JellyBean, another Galaxy Nexus variant we've never seen before, build numbers - none of it is essential or particularly groundbreaking, but all of it is definitely fun stuff for us to soak in, process, analyze, and dream about at night (you do dream of Android, don't you?).

Did I mention a heavy rumor advisory with a chance of bullshit (I hope you were wearing your skepticism +10 cape)?

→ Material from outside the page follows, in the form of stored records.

Reaction sequence 1
(1) Pyruvate => (S)-2-Acetolactate. (S)-2-Acetolactate + CO2 <=> 2 Pyruvate (R00226, EC 2.2.1.6). Catalysed by acetolactate synthase I/II/III large subunit: PGA1_262p02320, budB (PGA1_c12350), ilvI1 (PGA1_c19360), ilvI2 (PGA1_c20210); acetolactate synthase I/III small subunit: ilvH (PGA1_c20220).
(2) (S)-2-Acetolactate <=> 3-Hydroxy-3-methyl-2-oxobutanoic acid (R05071, EC 1.1.1.86). Catalysed by ketol-acid reductoisomerase: ilvC (PGA1_c06580).
(3) 3-Hydroxy-3-methyl-2-oxobutanoic acid => (R)-2,3-Dihydroxy-3-methylbutanoate. (R)-2,3-Dihydroxy-3-methylbutanoate + NADP+ <=> 3-Hydroxy-3-methyl-2-oxobutanoic acid + NADPH + H+ (R04440, EC 1.1.1.86). Catalysed by ketol-acid reductoisomerase: ilvC.
* Alternative to steps 2-3: (S)-2-Acetolactate => (R)-2,3-Dihydroxy-3-methylbutanoate. (R)-2,3-Dihydroxy-3-methylbutanoate + NADP+ <=> (S)-2-Acetolactate + NADPH + H+ (R04439, EC 1.1.1.86). Catalysed by ketol-acid reductoisomerase: ilvC.
(4) (R)-2,3-Dihydroxy-3-methylbutanoate => 3-Methyl-2-oxobutanoic acid. (R)-2,3-Dihydroxy-3-methylbutanoate <=> 3-Methyl-2-oxobutanoic acid + H2O (R04441, EC 4.2.1.9). Catalysed by dihydroxy-acid dehydratase: livD (PGA1_c29490).
(5) 3-Methyl-2-oxobutanoic acid <=> L-Valine. L-Valine + 2-Oxoglutarate <=> 3-Methyl-2-oxobutanoic acid + L-Glutamate (R01214, EC 2.6.1.42). Catalysed by branched-chain amino acid aminotransferase: PGA1_c04020, ilvE (PGA1_c34110), PGA1_c34960.
(6) New starting compound: 2-Oxobutanoate => (S)-2-Aceto-2-hydroxybutanoate. Pyruvate + 2-Oxobutanoate <=> (S)-2-Aceto-2-hydroxybutanoate + CO2 (R08648, EC 2.2.1.6). Catalysed by acetolactate synthase I/II/III large subunit: PGA1_262p02320, budB, ilvI1, ilvI2; acetolactate synthase I/III small subunit: ilvH.
(7) (S)-2-Aceto-2-hydroxybutanoate <=> (R)-3-Hydroxy-3-methyl-2-oxopentanoate (R05069, EC 1.1.1.86). Catalysed by ketol-acid reductoisomerase: ilvC.
(8) (R)-3-Hydroxy-3-methyl-2-oxopentanoate => (R)-2,3-Dihydroxy-3-methylpentanoate. (R)-2,3-Dihydroxy-3-methylpentanoate + NADP+ <=> (R)-3-Hydroxy-3-methyl-2-oxopentanoate + NADPH + H+ (R05068, EC 1.1.1.86). Catalysed by ketol-acid reductoisomerase: ilvC.
(9) (R)-2,3-Dihydroxy-3-methylpentanoate => (S)-3-Methyl-2-oxopentanoic acid. (R)-2,3-Dihydroxy-3-methylpentanoate <=> (S)-3-Methyl-2-oxopentanoic acid + H2O (R05070, EC 4.2.1.9). Catalysed by dihydroxy-acid dehydratase: livD.
(10) (S)-3-Methyl-2-oxopentanoic acid <=> L-Isoleucine. L-Isoleucine + 2-Oxoglutarate <=> (S)-3-Methyl-2-oxopentanoic acid + L-Glutamate (R02199, EC 2.6.1.42). Catalysed by branched-chain amino acid aminotransferase: PGA1_c04020, ilvE, PGA1_c34960.

Reaction sequence 2
(1) Oxaloacetate + Acetyl-CoA => Citrate. Citrate + CoA <=> Acetyl-CoA + H2O + Oxaloacetate (R00351, EC 2.3.3.1, 2.3.3.5). Catalysed by citrate synthase: gltA1 (PGA1_c16970); 2-methylcitrate synthase: gltA2 (PGA1_c28860).
(2) Citrate => Isocitrate. Citrate <=> cis-Aconitate + H2O (R01325, EC 4.2.1.3). Catalysed by aconitate hydratase A / 2-methylisocitrate dehydratase: acnA (PGA1_c18830). Then: Isocitrate <=> cis-Aconitate + H2O (R01900, EC 4.2.1.3). Catalysed by aconitate hydratase A / 2-methylisocitrate dehydratase: acnA. Alternatively: Citrate <=> Isocitrate (R01324, EC 4.2.1.3). Catalysed by aconitate hydratase A / 2-methylisocitrate dehydratase: acnA.
(3) Isocitrate => 2-Oxoglutarate. Isocitrate + NADP+ <=> Oxalosuccinate + NADPH + H+ (R01899, EC 1.1.1.42). Catalysed by isocitrate dehydrogenase: icd (PGA1_c28340). Then: Oxalosuccinate <=> 2-Oxoglutarate + CO2 (R00268, EC 1.1.1.42). Catalysed by isocitrate dehydrogenase: icd. Alternatively: Isocitrate + NADP+ <=> 2-Oxoglutarate + CO2 + NADPH + H+ (R00267, EC 1.1.1.42). Catalysed by isocitrate dehydrogenase: icd.

Reaction sequence 3
(1) L-Glutamate => N-Acetyl-L-glutamate. Acetyl-CoA + L-Glutamate <=> CoA + N-Acetyl-L-glutamate (R00259, EC 2.3.1.1). Catalysed by glutamate N-acetyltransferase / amino-acid N-acetyltransferase: argJ (PGA1_c34600).
(2) N-Acetyl-L-glutamate => N-Acetyl-L-glutamate 5-phosphate. ATP + N-Acetyl-L-glutamate <=> ADP + N-Acetyl-L-glutamate 5-phosphate (R02649, EC 2.7.2.8). Catalysed by acetylglutamate kinase: argB (PGA1_c02050).
(3) N-Acetyl-L-glutamate 5-phosphate => N-Acetyl-L-glutamate 5-semialdehyde. N-Acetyl-L-glutamate 5-semialdehyde + Orthophosphate + NADP+ <=> N-Acetyl-L-glutamate 5-phosphate + NADPH + H+ (R03443, EC 1.2.1.38). Catalysed by N-acetyl-gamma-glutamyl-phosphate reductase: argC (PGA1_c17050).
(4) N-Acetyl-L-glutamate 5-semialdehyde => N-Acetylornithine. N-Acetylornithine + 2-Oxoglutarate <=> N-Acetyl-L-glutamate 5-semialdehyde + L-Glutamate (R02283, EC 2.6.1.11). Catalysed by acetylornithine/N-succinyldiaminopimelate aminotransferase: argD (PGA1_c24230).
(5) N-Acetylornithine => L-Ornithine. N-Acetylornithine + H2O <=> Acetate + L-Ornithine (R00669, EC 3.5.1.16). Catalysed by acetylornithine deacetylase: argE1 (PGA1_c07830), argE2 (PGA1_c10140). Alternatively: N-Acetylornithine + L-Glutamate <=> L-Ornithine + N-Acetyl-L-glutamate (R02282, EC 2.3.1.35). Catalysed by glutamate N-acetyltransferase / amino-acid N-acetyltransferase: argJ.

Reaction sequence 4
(1) 3-Methyl-2-oxobutanoic acid + Acetyl-CoA => alpha-Isopropylmalate. alpha-Isopropylmalate + CoA <=> Acetyl-CoA + 3-Methyl-2-oxobutanoic acid + H2O (R01213, EC 2.3.3.13). Catalysed by 2-isopropylmalate synthase: PGA1_c16460, leuA (PGA1_c26470).
(2) alpha-Isopropylmalate => (2R,3S)-3-Isopropylmalate. alpha-Isopropylmalate <=> 2-Isopropylmaleate + H2O (R03968, EC 4.2.1.33). Catalysed by 3-isopropylmalate/(R)-2-methylmalate dehydratase large subunit: leuC (PGA1_c29780); 3-isopropylmalate/(R)-2-methylmalate dehydratase small subunit: leuD (PGA1_c29790). Then: (2R,3S)-3-Isopropylmalate <=> 2-Isopropylmaleate + H2O (R04001, EC 4.2.1.33). Catalysed by 3-isopropylmalate/(R)-2-methylmalate dehydratase large subunit: leuC; 3-isopropylmalate/(R)-2-methylmalate dehydratase small subunit: leuD.
(3) (2R,3S)-3-Isopropylmalate => 4-Methyl-2-oxopentanoate. (2R,3S)-3-Isopropylmalate + NAD+ <=> (2S)-2-Isopropyl-3-oxosuccinate + NADH + H+ (R04426, EC 1.1.1.85). Catalysed by 3-isopropylmalate dehydrogenase: leuB (PGA1_c29830). Then: 4-Methyl-2-oxopentanoate + CO2 <=> (2S)-2-Isopropyl-3-oxosuccinate (R01652). Non-enzymatic.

All of the above is based on speculations at the moment, which I mentioned numerous times, but after analyzing everything presented, I'm inclined to think that it is indeed legitimate build info from a device that is either in the making or is the Android team's equivalent of one of those 2-headed unicorns pooping rainbows that you can only find in government facilities deep underground. It's a freak, it will not see the light of day, but might as well use it if it's sitting around the office, right?

Thanks, Yuku!

P.S. So, what do you think of the above? Did I miss anything else? Will any anonymous tipsters step up and add their 2 cents into the discussion?